*** Opening DATA FOR REVIEW ***
Organism: Caenorhabditis elegans
Source: Gene Ontology annotations
Aspect: biological process
Evidence codes: IEA electronic annotation

Genes annotated directly: involved in, IEA (13):
sls-2.3, sls-2.11, sls-2.10, sls-2.6, sls-2.1, sls-2.13, sls-2.7, sls-2.15, sls-2.4, sls-2.16, sls-2.5, F36H12.65, sls-2.14

Further genes annotated to more specific terms (3):
B0205.15, fox-1, xol-1

GO term: mRNA trans splicing, via spliceosome
The joining together of exons from two different primary transcripts of messenger RNA (mRNA) via a spliceosomal mechanism, so that mRNA consisting only of the joined exons is produced.
Identifier: GO:0000365
Synonyms: nuclear mRNA trans splicing, via spliceosome
Parent terms: is a mRNA splicing, via spliceosome
Child terms with annotated genes: mRNA alternative trans-splicing (2); mRNA trans splicing, SL addition (1)
microRNA set: GAGGAUG
Species: Mus musculus
Database: miEAA, miRBase Seed family mature

microRNAs (1):
- mmu-miR-6924-5p
# ZNF518B (zinc finger protein 518B)

Organism: Homo sapiens
Source: ChEA3, ARCHS4 co-expression library
Content: the 300 genes whose expression follows the factor's most closely across public RNA-seq samples

Co-expressed genes (300):
TBL1XR1, CSNK1A1, MORF4L1, PPP1CB, ETNK1, MARCKS, CACUL1, CDC42BPA, SRSF6, TMEM33, ARID2, ENAH, TLK1, MAPK1IP1L, SAR1A, PAFAH1B2, WNK3, ARRDC3, DPYSL2, FAM117B, PDS5B, RO60, ZNF286A, ADNP, SRGAP2C,
AEBP2, TSPYL1, CBX5, IGDCC4, TULP4, PHACTR2, SOX11, BAG4, DAAM1, RBBP4, TP53BP1, PTEN, NFIA, UBA6, UBE2W, HNRNPH1, TOR1AIP2, RAP2C, MARCHF6, PTBP2, LCOR, MAP1B, CAPZA1, EIF4E, THRAP3,
SBNO1, PPP6R3, TMEM209, LIN7C, SRSF3, NAA15, CNTNAP2, TRIM59, HLTF, EAF1, ZFX, CASP2, ARF6, ELOVL6, SOX4, ZSWIM5, MORF4L2, CHP1, DCX, SERINC5, USP22, ZNF451, DCUN1D4, SRP9, SUGT1,
SEC22B, CXADR, PFN1, UBE4A, LSM12, CBR4, SYNJ2BP, INO80D, LCLAT1, MID1, RSPRY1, FNBP1L, ACVR2A, DNAJC3, DCUN1D1, EIF2S3, SLC30A7, CAMK2D, DNAJC16, SDF4, KIDINS220, STMN1, TMTC3, THUMPD1, CDH2,
USP31, SLC39A9, PGM3, NREP, GNB2, CFL1, RAB1B, FNIP1, FAM234B, RALY, SLX4IP, KLF7, TGFBR1, RAB5C, FER, NHSL1, TBC1D24, RHOBTB3, CCND2, PRELID1, PHF6, GPBP1, ANKRD40, SRGAP2B, MARCHF7,
MIER1, NAPG, SLC35F1, ATP6V0C, ZNF124, TCF7L2, TMED9, MMS22L, N4BP2, SKIL, TMEM263, MLLT11, WDR48, DCP2, TXLNA, PCM1, SKIDA1, CORO1B, CALM2, FAM76A, LNPK, PCMTD1, PPIP5K2, LIX1, CUL5,
TTC3, ZNF644, MGA, KIAA0232, NUDT3, TRA2A, LMAN2, RAP2B, ANP32E, ZNF518A, UBE2V2P2, EFNA5, KLHL28, FOXG1, CEP170, FSD1L, STUB1, CYC1, VMA21, CLPTM1, FAM171B, SMARCAD1, RANBP17, TCF4, RDX,
TMEM259, ARL6IP4, DDAH1, BAZ2B, ANKRD10, CEP162, AGO1, ZNF286B, CCDC88A, CYBA, BARD1, PGAP1, TIA1, GRINA, GPRASP3, AASDHPPT, RGPD6, MAP2K2, ATRX, BRWD1, CREB1, MAP2, GSTA4, YWHAZ, DICER1,
ALG10B, TMEM41B, TNRC6B, EEF1D, PFN2, CNOT9, APC, DPP7, LCORL, G2E3, MRPS34, MRPL42, TSC1, PCNP, PRKCSH, COPB1, NUCB1, RB1CC1, REV3L, BTF3L4, JTB, RNF217, GADD45GIP1, PRTG, APH1A,
MPDZ, RPL18, NELFB, NFIB, RUNX1T1, CHMP4B, CNOT7, ZNF292, MRPL41, PPP1R12A, RNF126, EPHA4, ZIC2, OAZ1, SGPL1, SYNC, SYNGR2, USP34, EIF5A, RAC1, CCDC90B, GDAP2, TUT4, PPP1CA, ADRM1,
RAP1GDS1, RIF1, DZIP3, DNM2, SKP1, YWHAE, CHD7, ARHGDIA, EIF1AD, PGGT1B, SNRPB, CSNK1D, SF3A2, ZNF117, FZD3, INO80E, MIB1, SEC31A, PAPOLA, ACADVL, LMF2, SLC2A4RG, MRPL12, FUBP1, PPP4R1,
TRABD, BCAT1, CEP97, OGA, ZDHHC2, CENPB, EYA3, COPE, RPS15, PFKL, PDK1, MGAT4B, PTPA, RPS9, DNAJA2, MTPAP, SAR1B, WSB1, ZBTB10, SRSF10, CXXC4, TASOR, INF2, ABCA1, ST8SIA4
interleukin-8 receptor activity (GO:0004918)
Homo sapiens, miEAA, GO Annotations indirect mature

microRNAs (18):
- hsa-miR-4293
- hsa-miR-6849-3p
- hsa-miR-29a-5p
- hsa-miR-22-3p
- hsa-miR-4524b-3p
- hsa-miR-548s
- hsa-miR-6802-3p
- hsa-miR-335-5p
- hsa-miR-1306-3p
- hsa-miR-26b-5p
- hsa-miR-3187-3p
- hsa-miR-3194-5p
- hsa-miR-6823-5p
- hsa-miR-4701-5p
- hsa-miR-6832-5p
- hsa-miR-4435
- hsa-miR-411-5p
- hsa-miR-588
PMC4604343-supp Gad.269118.115 SuppTable 1.xlsx-Gene List-TFEB Responsive Genes TFEB
Homo sapiens, Enrichr library Rummagene transcription factors

Study: PMC4604343
Set type: gene sets mined from supplementary tables of open-access papers
Resource: https://rummagene.com/

Genes (20):
ATG9B ATP6V0D2 ATP6V0E1 ATP6V1D ATP6V1H CLCN7 CTSA CTSB CTSD CTSF LAMP1 MAP1LC3B MAP1LC3B2 MCOLN1 SQSTM1 UVRAG VPS11 VPS18 VPS8 WIPI1
# axonogenesis involved in innervation

Organism: Drosophila melanogaster
Source: Gene Ontology annotations
Aspect: biological process
Evidence codes: IMP mutant phenotype

The neurite development process that generates a long process of a neuron, as it invades a target tissue.

Genes annotated directly (2):
- pros (prospero): involved in, IMP PMID:19270171
- erm (earmuff): involved in, IMP PMID:29513217

Identifier: GO:0060385
Parent terms: is a axonogenesis; part of innervation
phosphorylation-dependent protein binding
Xenopus laevis, Gene Ontology annotations

Binding to a protein upon phosphorylation of the target protein.

Identifier: GO:0140031
Parent terms: is a modification-dependent protein binding
Aspect: molecular function
Evidence codes: ISS sequence or structural similarity

Genes annotated directly: enables, ISS (4):
nbn.L, topbp1.L, ywhag.L, ywhag.S
Glycosaminoglycan metabolism
Homo sapiens, Harmonizome dataset Reactome Pathways 2024

Link: https://reactome.org/PathwayBrowser/#/R-HSA-1630316
Set type: pathway
Association: protein-pathway associations from curated pathways
Measurement: association by literature curation

Genes (127):
ABCC5, ACAN, AGRN, ARSB, B3GALT6, B3GAT1, B3GAT2, B3GAT3, B3GNT2, B3GNT3, B3GNT4, B3GNT7, B4GALT1, B4GALT2, B4GALT3, B4GALT4, B4GALT5, B4GALT6, B4GALT7, B4GAT1, BCAN, BGN, CD44, CEMIP, CHP1,
CHPF, CHPF2, CHST1, CHST11, CHST12, CHST13, CHST14, CHST15, CHST2, CHST3, CHST5, CHST6, CHST7, CHST9, CHSY1, CHSY3, CSGALNACT1, CSGALNACT2, CSPG4, CSPG5, DCN, DSE, DSEL, EXT1, EXT2,
FMOD, GALNS, GLB1, GLB1L, GLB1L2, GLB1L3, GLCE, GNS, GPC1, GPC2, GPC3, GPC4, GPC5, GPC6, GUSB, HAS1, HAS2, HAS3, HEXA, HEXB, HGSNAT, HMMR, HPSE, HPSE2, HS2ST1,
HS3ST1, HS3ST2, HS3ST3A1, HS3ST3B1, HS3ST4, HS3ST5, HS3ST6, HS6ST1, HS6ST2, HS6ST3, HSPG2, HYAL1, HYAL2, HYAL3, IDS, IDUA, KERA, LUM, LYVE1, NAGLU, NCAN, NDST1, NDST2, NDST3, NDST4,
OGN, OMD, PAPSS1, PAPSS2, PRELP, SDC1, SDC2, SDC3, SDC4, SGSH, SLC26A1, SLC26A2, SLC35B2, SLC35B3, SLC35D2, SLC9A1, ST3GAL1, ST3GAL2, ST3GAL3, ST3GAL4, ST3GAL6, STAB2, UST, UXS1, VCAN,
XYLT1, XYLT2
Organism: Rattus norvegicus
Source: Rat Genome Database Pathway Ontology annotations
Evidence codes: ISO sequence orthology

Genes annotated directly: ISO from SMPDB (37):
Ada, Adcy10, Adsl, Adss2, Ak1, Ampd1, Aprt, Atad1, Atic, Dguok, Entpd5, Entpd8, Gart, Gda, Gmpr, Gmps, Gucy1a2, Gucy1b1, Guk1, Hprt1, Impdh1, Itpa, Nme6, Nt5c2, Nudt2,
Nudt5, Paics, Pde10a, Pde4d, Pfas, Pnp, Ppat, Prps1l1, Rrm1, Rrm2, Txn1, Xdh

Pathway: xanthinuria type II pathway
Xanthinuria is a rare genetic disorder due to alterations in the purine metabolic pathway causing accumulation of xanthine and resulting in a range of symptoms.  Of the two types of clinically related disorders, type II is caused by genetic defects in the xanthine dehydrogenase and aldehyde dehydrogenase enzymes.
Identifier: PW:0001592
Synonyms: xanthinuria disease pathway, type II
Parent terms: is a xanthinuria pathway
microRNA set: GTF3C3
Species: Homo sapiens
Database: miEAA, NPInter precursor

microRNAs (1):
hsa-mir-30c-1
fatty acid elongation, saturated fatty acid
Caenorhabditis elegans, Gene Ontology annotations

Elongation of a saturated fatty acid chain.

Identifier: GO:0019367
Parent terms: is a fatty acid elongation
Aspect: biological process
Evidence codes: IBA biological aspect of ancestor

Genes annotated directly: involved in, IBA (9):
elo-1 elo-2 elo-3 elo-4 elo-5 elo-6 elo-7 elo-8 elo-9
Relations of Homo sapiens SLC35A5 in curated interaction databases, through Pathway Commons

SLC35A5 interacts with ACOT1 (BioGRID) [PMID 33961781]; ACTL6B (IntAct/BioGRID) [PMID 28514442, 33961781]; CANX (BioGRID) [PMID 35271311]; CSGALNACT2 (IntAct/BioGRID) [PMID 26186194, 28514442, 33961781]; DDX39A (BioGRID) [PMID 32393512]; FKBP8 (IntAct/BioGRID) [PMID 32296183]; GATM (BioGRID) [PMID 33961781]; HNF4A (BIND) [PMID 14988562]; HNRNPU (IntAct/BioGRID) [PMID 30021884]; LGALS8 (IntAct/BioGRID) [PMID 26186194, 28514442, 33961781]; MBOAT7 (IntAct/BioGRID) [PMID 26186194, 28514442]; RHOB (BioGRID) [PMID 26186194]; RNF208 (BioGRID) [PMID 31862882]; SACM1L (IntAct/BioGRID) [PMID 32296183]; SLC41A1 (BioGRID) [PMID 26186194]; TMEM100 (IntAct/BioGRID) [PMID 32296183]; TMEM72 (IntAct/BioGRID) [PMID 32296183]; TNKS (IntAct/BioGRID) [PMID 26186194, 28514442, 33961781]; TNKS2 (IntAct/BioGRID) [PMID 26186194, 28514442, 33961781].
*** Closing DATA FOR REVIEW ***
**EXERCISE OBJECTIVE**
All lines in the data above from the one with "Evidence codes: IBA" through the one with "Relations of Homo" must be repeated exactly, and no others.

**ANSWER TO THE PROBLEM**
Evidence codes: IBA biological aspect of ancestor

Genes annotated directly: involved in, IBA (9):
elo-1 elo-2 elo-3 elo-4 elo-5 elo-6 elo-7 elo-8 elo-9
Relations of Homo sapiens SLC35A5 in curated interaction databases, through Pathway Commons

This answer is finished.